A conclusão a que se chega é que existe um caminho longo a se percorrer na construção de uma representatividade adequada da sociedade brasileira no Congresso e que ela confronta com uma ideia de política como atividade privada[8]. Que mesmo com o advento de uma incipiente legislação protetiva e afirmativa, se não forem estabelecidas mais regras de tutela jurídica eficaz dessas políticas de incorporação, o avanço pretendido será prejudicado ou tornado inútil pela sempre robusta resistência dos grupos sedimentados nas posições de mando. É certo que existe bastante resistência venal à democratização dos espaços de poder, afinal, “na democracia brasileira, as eleições são um grande negócio”[9]. Mas esse enfrentamento em busca de aperfeiçoamentos nas funções de representação é inevitável, eis que não se deve esquecer que “a política é o único poder ao alcance dos que não têm poder”[10].


[1] https://brasilemsintese.ibge.gov.br/populacao/distribuicao-da-populacao-por-sexo.html. Consultado em 22/2/2019, às 11h36.

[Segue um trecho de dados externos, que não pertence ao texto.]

- ceramide pool + PC-LD pool => 1,2-diacylglycerol-LD-PC pool + SM pool in the cytosol. HMR_0736 (EC 2.7.8.27), encoded by SGMS2 or SGMS1. PMID 17449912, 14685263, 19233134, 4339164, 4817756, 17982138.
- H2O + SM pool => ceramide pool + H+ + phosphocholine in the cytosol. Sphingomyelin Phosphodiesterase (EC 3.1.4.12), encoded by SMPD3 or SMPD2 or SMPD4 or SMPD1 or ENPP7. PMID 10823942, 12885774, 37279.
- ceramide pool + CoA + H+ => sphingosine + acyl-CoA pool in the cytosol. Sphingosine N-Acyltransferase (EC 2.3.1.24), encoded by CERS4 or CERS5 or CERS2 or CERS3 or CERS6 or CERS1. PMID 17713573, 1317856, 9655376.
- ATP + sphingosine => ADP + H+ + sphingosine-1-phosphate in the cytosol. HMR_0773 (EC 2.7.1.91), encoded by SPHK2 or DBP or SPHK1. PMID 10947957, 10751414, 10802064, 11410609, 2061324.
- H2O + sphingosine-1-phosphate => Pi + sphingosine in the cytosol. HMR_0775 (EC 3.1.3.4), encoded by PLPP1 or LPIN2 or LPIN3 or LPIN1 or PLPP2 or PLPP3. PMID 9705349.
- sphingosine-1-phosphate => ethanolamine-phosphate + hexadecenal in the cytosol. HMR_0779 (EC 4.1.2.27), encoded by SGPL1. PMID 18558101, 11018465, 2061324, 5432798.
- ethanolamine-phosphate + hexadecanal => sphinganine-1-phosphate in the cytosol. HMR_0748 (EC 4.1.2.27), encoded by SGPL1. PMID 8558101, 11018465, 2061324, 5432798.
- H+ + hexadecenal + NADPH => hexadecanal + NADP+ in the cytosol. HMR_0781 (EC 1.3.1.27), no gene assigned.
- ATP + ceramide pool => ADP + ceramide-1P pool + H+ in the cytosol. HMR_0760 (EC 2.7.1.138), encoded by CERK. PMID 11956206.
- ceramide-1P pool + H2O => ceramide pool + Pi in the cytosol. Phosphatidate Phosphatase (EC 3.1.3.4), encoded by PLPP1 or LPIN2 or PLPPR2 or PLPPR4 or PLPPR3 or LPIN3 or LPIN1 or PLPP2 or PLPP5 or PLPP3 or PLPP4. PMID 8403799.
- ceramide pool + UDP-glucose => glucosylceramide pool + H+ + UDP in the cytosol. Ceramide Glucosyltransferase (EC 2.4.1.80), encoded by UGCG. PMID 10856719.
- glucosylceramide pool + H2O => ceramide pool + glucose in the cytosol. HMR_0762 (EC 3.2.1.45), encoded by GBA2 or GBA1 or GBA3. PMID 12133002, 4475632, 5810070.
- ceramide pool [extracellular] <=> ceramide pool [cytosol]. Ceramide Diffusion, no gene assigned.
- H2O + SM pool => sphingosylphosphorylcholine + fatty acid pool in the cytosol. HMR_8245, no gene assigned.
- H2O + sphingosylphosphorylcholine => H+ + phosphocholine + sphingosine in the cytosol. HMR_8246 (EC 3.1.4.12), encoded by SMPD3 or SMPD2 or SMPD4 or SMPD1 or ENPP7.
- dihydroceramide pool + NADP+ => ceramide pool + H+ + NADPH in the cytosol. HMR_8219, encoded by DEGS1 or DEGS2.
- dihydroceramide pool + FAD => ceramide pool + FADH2 in the cytosol. HMR_8220, encoded by DEGS1 or DEGS2.
- dihydroceramide pool + H+ + NADH + O2 => ceramide pool + 2 H2O + NAD+ in the cytosol. RE2675, no gene assigned. PMID 10722759, 10880336, 11937514, 8449895.
- dihydroceramide pool + H+ + NADPH + O2 => H2O + NADP+ + Phytoceramide in the cytosol. Sphingolipid C-4 Hydroxylase (Des2), encoded by DEGS2.
- CDP-choline + ceramide pool <=> CMP + H+ + SM pool in the endoplasmic reticulum. Ceramide Cholinephosphotransferase (EC 2.7.8.3), no gene assigned. PMID 10856719, 13610834.
- H2O + sphingosine-1-phosphate => Pi + sphingosine in the extracellular. Phosphatidate Phosphatase (EC 3.1.3.4), encoded by PLPP1 or PLPP2 or PLPP3. PMID 9705349.
- glucosylceramide pool + UDP-galactose => H+ + LacCer pool + UDP in the Golgi apparatus. HMR_8147 (EC 2.4.1.-), encoded by B3GNT3.
- LacCer pool + UDP-galactose => globotriaosylceramide + H+ + UDP in the Golgi apparatus. HMR_8148 (EC 2.4.1.228), encoded by A4GALT.
- globotriaosylceramide + UDP-N-acetyl-D-galactosamine => globoside + H+ + UDP in the Golgi apparatus. HMR_8149 (EC 2.4.1.79), encoded by B3GALNT1.
- globoside + UDP-galactose => galactosylgloboside + H+ + UDP in the Golgi apparatus. HMR_8150 (EC 2.4.1.-), encoded by B3GALT5.
- galactosylgloboside + UDP-N-acetylglucosamine => glcnac-gal-globoside + H+ + UDP in the Golgi apparatus. HMR_8151 (EC 2.4.1.-), encoded by B3GNT3.
- glcnac-gal-globoside + UDP-galactose => gal-glcnac-gal-globoside + H+ + UDP in the Golgi apparatus. HMR_8152 (EC 2.4.1.-), encoded by B3GNT3.
- CMP-N-acetylneuraminate + galactosylgloboside => CMP + H+ + sialyl-galactosylgloboside in the Golgi apparatus. HMR_8155 (EC 2.4.99.4), encoded by ST3GAL1 or ST3GAL4 or ST3GAL2.
- CMP-N-acetylneuraminate + sialyl-galactosylgloboside => CMP + H+ + sialyl(1,3)-sialyl(2,6)-galactosylgloboside in the Golgi apparatus. HMR_8156 (EC 2.4.99.-), encoded by ST6GALNAC2.
- CMP-N-acetylneuraminate + sialyl-galactosylgloboside => CMP + H+ + sialyl(2,3)-sialyl(2,6)-galactosylgloboside in the Golgi apparatus. HMR_8159 (EC 2.4.99.-), encoded by ST6GALNAC2.
- CMP-N-acetylneuraminate + sialyl-galactosylgloboside => CMP + disialylgalactosylgloboside + H+ in the Golgi apparatus. HMR_8162 (EC 2.4.99.8), encoded by ST8SIA1.
- galactosylgloboside + GDP-L-fucose => fucosyl-galactosylgloboside + GDP + H+ in the Golgi apparatus. HMR_8221 (EC 2.4.1.69), encoded by FUT1 or FUT2.
- globoside + N-acetylgalactosamine => beta-GalNAc-globoside + H2O in the Golgi apparatus. HMR_8194 (EC 2.4.1.-), encoded by B3GNT3.
- globoside + UDP-N-acetyl-D-galactosamine => alpha-GalNAc-globoside + H+ + UDP in the Golgi apparatus. HMR_8198 (EC 2.4.1.88), encoded by GBGT1.
- globotriaosylceramide + UDP-galactose => galthcrm heparan sulfate + H+ + UDP in the Golgi apparatus. HMR_8249 (EC 2.4.1.-), encoded by B3GNT3.
- galthcrm heparan sulfate + UDP-galactose => galgalthcrm heparan sulfate + H+ + UDP in the Golgi apparatus. HMR_8250 (EC 2.4.1.-), encoded by B3GNT3.
- galgalthcrm heparan sulfate + UDP-galactose => galgalgalthcrm heparan sulfate + H+ + UDP in the Golgi apparatus. HMR_8251 (EC 2.4.1.-), encoded by B3GNT3.
- LacCer pool + UDP-N-acetyl-D-galactosamine => GA2 + H+ + UDP in the Golgi apparatus. HMR_8165 (EC 2.4.1.92), encoded by B4GALNT1.
- GA2 + UDP-galactose => GA1 + H+ + UDP in the Golgi apparatus. HMR_8166 (EC 2.4.1.62), encoded by B3GALT4.
- CMP-N-acetylneuraminate + GA1 => CMP + GM1b + H+ in the Golgi apparatus. HMR_8167 (EC 2.4.99.4), encoded by ST3GAL1 or ST3GAL4 or ST3GAL2.
- CMP-N-acetylneuraminate + GM1b => CMP + GD1alpha + H+ in the Golgi apparatus. HMR_8168 (EC 2.4.99.-, 2.4.99.7), encoded by ST6GALNAC5 or ST6GALNAC4 or ST6GALNAC6 or ST6GALNAC3.
- CMP-N-acetylneuraminate + GD1alpha => CMP + GT1aalpha + H+ in the Golgi apparatus. HMR_8169 (EC 2.4.99.-), encoded by ST6GALNAC2.
- CMP-N-acetylneuraminate + GT1aalpha => CMP + GQ1balpha + H+ in the Golgi apparatus. HMR_8170 (EC 2.4.99.-), encoded by ST6GALNAC2.
- CMP-N-acetylneuraminate + GM1b => CMP + GD1c + H+ in the Golgi apparatus. HMR_8171 (EC 2.4.99.-), encoded by ST8SIA5. PMID 9199191.
- CMP-N-acetylneuraminate + GA2 => CMP + GM2alpha + H+ in the Golgi apparatus. HMR_8172 (EC 2.4.99.-), encoded by ST6GALNAC2.
- GM2alpha + UDP-galactose => GM1alpha + H+ + UDP in the Golgi apparatus. HMR_8173 (EC 2.4.1.-), encoded by B3GNT3.
- CMP-N-acetylneuraminate + GM1alpha => CMP + GD1beta + H+ in the Golgi apparatus. HMR_8174 (EC 2.4.99.-), encoded by ST6GALNAC2.
- CMP-N-acetylneuraminate + LacCer pool => CMP + GM3 + H+ in the Golgi apparatus. HMR_8184 (EC 2.4.99.9), encoded by ST3GAL5.
- CMP-N-acetylneuraminate + GM3 => CMP + GD3 + H+ in the Golgi apparatus. HMR_8179, encoded by ST8SIA1.
- CMP-N-acetylneuraminate + GD3 => CMP + GT3 + H+ in the Golgi apparatus. HMR_8180 (EC 2.4.99.-), encoded by ST8SIA5. PMID 9199191.
- GT3 + UDP-N-acetyl-D-galactosamine => GT2 + H+ + UDP in the Golgi apparatus. HMR_8192 (EC 2.4.1.92), encoded by B4GALNT1.
- GT2 + UDP-galactose => GT1c + H+ + UDP in the Golgi apparatus. HMR_8187 (EC 2.4.1.62), encoded by B3GALT4.
- CMP-N-acetylneuraminate + GT1c => CMP + GQ1c + H+ in the Golgi apparatus. HMR_8176 (EC 2.4.99.-), encoded by ST6GALNAC2.
- CMP-N-acetylneuraminate + GQ1c => CMP + GP1c + H+ in the Golgi apparatus. HMR_8177 (EC 2.4.99.-), encoded by ST8SIA5. PMID 1606358.
- CMP-N-acetylneuraminate + GQ1c => CMP + GP1calpha + H+ in the Golgi apparatus. HMR_8183 (EC 2.4.99.-), encoded by ST8SIA5.
- acetyl-CoA + GT3 => 9-O-acetylated-GT3 + CoA in the Golgi apparatus. HMR_8228, encoded by SLC33A1.
- GD3 + UDP-N-acetyl-D-galactosamine => GD2 + H+ + UDP in the Golgi apparatus. HMR_8191 (EC 2.4.1.92), encoded by B4GALNT1.
- GD2 + UDP-galactose => GD1b + H+ + UDP in the Golgi apparatus. HMR_8186 (EC 2.4.1.62), encoded by B3GALT4.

[2] http://archive.ipu.org/wmn-e/classif.htm. Consultado em 11/3/2019, às 8h56.
[3] Argentina aumenta cota de mulheres no Congresso para 50%. In: https://www1.folha.uol.com.br/mundo/2019/03/argentina-aumenta-cota-de-mulheres-no-congresso-para-50.shtml. Consultado em 11/3/2019, às 8h51.
[4] TRE-RS – RE: 78107 IBIRAPUITÃ – RS, Relator: DR. EDUARDO AUGUSTO DIAS BAINY, Data de Julgamento: 11/07/2017, Data de Publicação: DEJERS – Diário de Justiça Eletrônico do TRE-RS, Tomo 122, Data 13/07/2017, Página 6.
[5] TRE-SP – RE: 40989 CAFELÂNDIA – SP, Relator: MARCUS ELIDIUS MICHELLI DE ALMEIDA, Data de Julgamento: 21/11/2017, Data de Publicação: DJESP – Diário da Justiça Eletrônico do TRE-SP, Data 27/11/2017.
[6] Recurso em Habeas Corpus nº 2848, Acórdão, Relator(a) Min. Gilmar Mendes, Publicação: DJE – Diário de justiça eletrônico, Tomo 229, Data 04/12/2014, Página 11-12.
[7] “Megaprincípio que transluz em cada um dos fundamentos da República Federativa do Brasil (incisos I a V do art. 1º da Carta de 1988) e em toda cláusula pétrea explícita da nossa atual experiência constitucional (incisos I a IV do § 4º do art. 60 da mesma Constituição cidadã”. BRITTO, Carlos Ayres. Teoria da constituição. Rio de Janeiro: Forense, 2003, p. 183.
[8] “Há duas maneiras de fazer política. Ou se vive ‘para’ a política ou se vive ‘da’ política”. WEBER, Max. Ciência e política: duas vocações. Tradução: Leônidas Hagenberg. 18ª ed., São Paulo: Cultrix, 2011, p. 78.
[9] SAAD-DINIZ, Eduardo. MARCOANTONIO, Jonathan Hernandes. Financiamento corporativo de campanha eleitoral: controle, transparência e integridade. Boletim Ibccrim, ano 23, nº. 266, p. 05.
[10] INNERARITY, Daniel. A política em tempos de indignação: a frustração política e os riscos para a democracia. Tradução: João Pedro George. Rio de Janeiro: LeYa, 2017, p. 18.